(originally published on June 18 2007: I did not know how to add photos to the blog back then!)
The first time I heard a group of knitters talking about steeking I just didn't get it. "Why knit something and then cut into it;", I asked, "why not just knit two pieces?" Well, knitters tend to be patient at explaining and I was patiently explained to. I have to admit I pretended I understood but really, I didn't, because I hadn't then - still haven't - knit something that was knit that way so that it could be, should be steeked. I'll likely 'get it' someday and then wish someone had told me much sooner but for the moment if I knit something that wants to be in two pieces I knit it in two pieces.

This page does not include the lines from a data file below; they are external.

Organism: Homo sapiens
Source: Harmonizome dataset CMAP Signatures of Differentially Expressed Genes for Small Molecules
Set type: small molecule perturbation
Association: gene-small molecule associations by differential expression of gene following small molecule perturbation
Measurement: gene expression by microarray

Increased expression (97):
ADAM2, CHKB, WDR62, PARP12, ARHGAP44, USP46, UBAP1, MMP19, PFKFB2, FGFR2, SLC8B1, SSX3, WFDC2, TAGLN3, FMO6P, MCF2L, DOCK6, SNCA, OAS2, CDADC1, VAMP2, PGBD5, NR2F1, HOXA10, ERMAP,
C1QTNF3, CFLAR, TRIM29, ELP1, RAB6A, NFATC1, GRIK5, PDE1C, PHOX2A, CFAP69, DNAH17, CYP4F8, FCMR, MMP16, TDRKH, DUSP9, SPPL2B, ERC2-IT1, KANSL1L, RELB, STAB2, ARHGEF1, WDR33, GFI1, RND1,
PHLDB1, PRDX2, MIA2, ETV7, DCN, PDE4C, KRT19P2, DOK1, SFRP4, CNOT3, LRP12, IGHG1, SLC3A1, STAT2, VASH2, ITGAX, CTBP2, PLIN2, TRPM2, TK2, AFDN, TAF6L, DRD2, RECQL5, CSHL1,
ZNF235, SH3BP2, BCL2L2, COPZ2, CLCN7, SLN, TSPYL2, SLC12A4, WSCD1, DTX2P1-UPK3BP1-PMS2P11, H1-6, ZNF10, HOXB6, CA4, NOP16, SNPH, PLK3, ZNF16, SMARCD1, DUSP13B, AAMDC, MAPT

Decreased expression (99):
- ACTR3B (actin related protein 3B)
- ACTR8 (actin related protein 8)
- ACYP2 (acylphosphatase 2)
- ADGRG2 (adhesion G protein-coupled receptor G2)
- AFF4 (ALF transcription elongation factor 4)
- AKAP12 (A-kinase anchoring protein 12)
- ALDH1B1 (aldehyde dehydrogenase 1 family member B1)
- ALPK1 (alpha kinase 1)
- BAK1 (BCL2 antagonist/killer 1)
- BRAF (B-Raf proto-oncogene, serine/threonine kinase)
- CCDC186 (coiled-coil domain containing 186)
- CCDC69 (coiled-coil domain containing 69)
- CD82 (CD82 molecule)
- CDK3 (cyclin dependent kinase 3)
- CENPQ (centromere protein Q)
- CFAP44 (cilia and flagella associated protein 44)
- CGREF1 (cell growth regulator with EF-hand domain 1)
- CHST7 (carbohydrate sulfotransferase 7)
- CIDEB (cell death inducing DFFA like effector b)
- CILK1 (ciliogenesis associated kinase 1)
- CLDN1 (claudin 1)
- CLDN15 (claudin 15)
- DNAJB2 (DnaJ heat shock protein family (Hsp40) member B2)
- DYNC2H1 (dynein cytoplasmic 2 heavy chain 1)
- EAF2 (ELL associated factor 2)
- EDC4 (enhancer of mRNA decapping 4)
- EMSY (EMSY transcriptional repressor, BRCA2 interacting)
- ENTPD5 (ectonucleoside triphosphate diphosphohydrolase 5)
- ETAA1 (ETAA1 activator of ATR kinase)
- EXD3 (exonuclease 3'-5' domain containing 3)
- FAM131A (family with sequence similarity 131 member A)
- FBRS (fibrosin)
- FBXL15 (F-box and leucine rich repeat protein 15)
- GAMT (guanidinoacetate N-methyltransferase)
- GDAP1 (ganglioside induced differentiation associated protein 1)
- GLS2 (glutaminase 2)
- H2AC14 (H2A clustered histone 14)
- HIRA (histone cell cycle regulator)
- HLA-J (major histocompatibility complex, class I, J (pseudogene))
- IFI6 (interferon alpha inducible protein 6)
- IL4R (interleukin 4 receptor)
- INO80D (INO80 complex subunit D)
- IRAK4 (interleukin 1 receptor associated kinase 4)
- JMJD4 (jumonji domain containing 4)
- JUNB (JunB proto-oncogene, AP-1 transcription factor subunit)
- KDM5C (lysine demethylase 5C)
- LIG4 (DNA ligase 4)
- LINC00115 (long independently transcribed non-coding RNA 115)
- LRRC20 (leucine rich repeat containing 20)
- MAGI1 (membrane associated guanylate kinase, WW and PDZ domain containing 1)
- MAP3K1 (mitogen-activated protein kinase kinase kinase 1)
- METTL16 (methyltransferase 16, RNA N6-adenosine)
- MTERF4 (mitochondrial transcription termination factor 4)
- MUL1 (mitochondrial E3 ubiquitin protein ligase 1)
- NNAT (neuronatin)
- NPM3 (nucleophosmin/nucleoplasmin 3)
- P3H1 (prolyl 3-hydroxylase 1)
- PCDHB3 (protocadherin beta 3)
- PCDHGB5 (protocadherin gamma subfamily B, 5)
- PHC1 (polyhomeotic homolog 1)
- PIGT (phosphatidylinositol glycan anchor biosynthesis class T)
- PLA2G4C (phospholipase A2 group IVC)
- PLD2 (phospholipase D2)
- POLL (DNA polymerase lambda)
- PPT2 (palmitoyl-protein thioesterase 2)
- PROCR (protein C receptor)
- PRR7 (proline rich 7, synaptic)
- PRRG2 (proline rich and Gla domain 2)
- PRSS16 (serine protease 16)
- PTBP2 (polypyrimidine tract binding protein 2)
- RAB11FIP5 (RAB11 family interacting protein 5)
- RAD54L2 (RAD54 like 2)
- RASAL1 (RAS protein activator like 1)
- RIBC2 (RIB43A domain with coiled-coils 2)
- ROM1 (retinal outer segment membrane protein 1)
- RPAP1 (RNA polymerase II associated protein 1)
- RPAP2 (RNA polymerase II associated protein 2)
- S100A6 (S100 calcium binding protein A6)
- SERPINE2 (serpin family E member 2)
- SLIT2 (slit guidance ligand 2)
- SMARCC2 (SWI/SNF related BAF chromatin remodeling complex subunit C2)
- THNSL1 (threonine synthase like 1)
- TPCN1 (two pore segment channel 1)
- TRAIP (TRAF interacting protein)
- TRAPPC13 (trafficking protein particle complex subunit 13)
- TRIM5 (tripartite motif containing 5)
- TRMU (tRNA mitochondrial 2-thiouridylase)
- TSPAN15 (tetraspanin 15)
- UEVLD (UEV and lactate/malate dehyrogenase domains)
- USP36 (ubiquitin specific peptidase 36)
- YJU2 (YJU2 splicing factor homolog)
- ZDHHC11 (zDHHC palmitoyltransferase 11)
- ZFP69B (ZFP69 zinc finger protein B)
- ZNF492 (zinc finger protein 492)
- ZNF623 (zinc finger protein 623)
- ZNF675 (zinc finger protein 675)
- ZNF7 (zinc finger protein 7)
- ZNF747 (zinc finger protein 747)
- ZNF816 (zinc finger protein 816)

Gene set: dipivefrine-6766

However, the notion of steeking stuck in my mind and when I came across a lovely, soft, warm, oscar green men's machine knit pullover sweater with that common three button neckline I admired it and was putting it back on the rack because I don't tend to wear pullovers. Then - "Steek it!" - shouted from my subconscious. It helped enormously that it was in a thrift store so the monetary investment was not that great and would allow the sweater to be stuffed into a garbage bag and disposed of should the cutting experiment result in an explosion of wooly ends.
It still took some deep breaths, scissors in hand, to actually cut into that sweater. That little voice that is on the lookout for such actions was saying, "Somebody could be wearing this perfectly good pullover sweater." (I have no guilt or hesitation about cutting up sweaters that have holes in the elbows or moth holes and turning the 'fabric' into hats or wrist warmers or strips of material with which to knit; cutting into a garment I intended to wear as its original intent was new to me.)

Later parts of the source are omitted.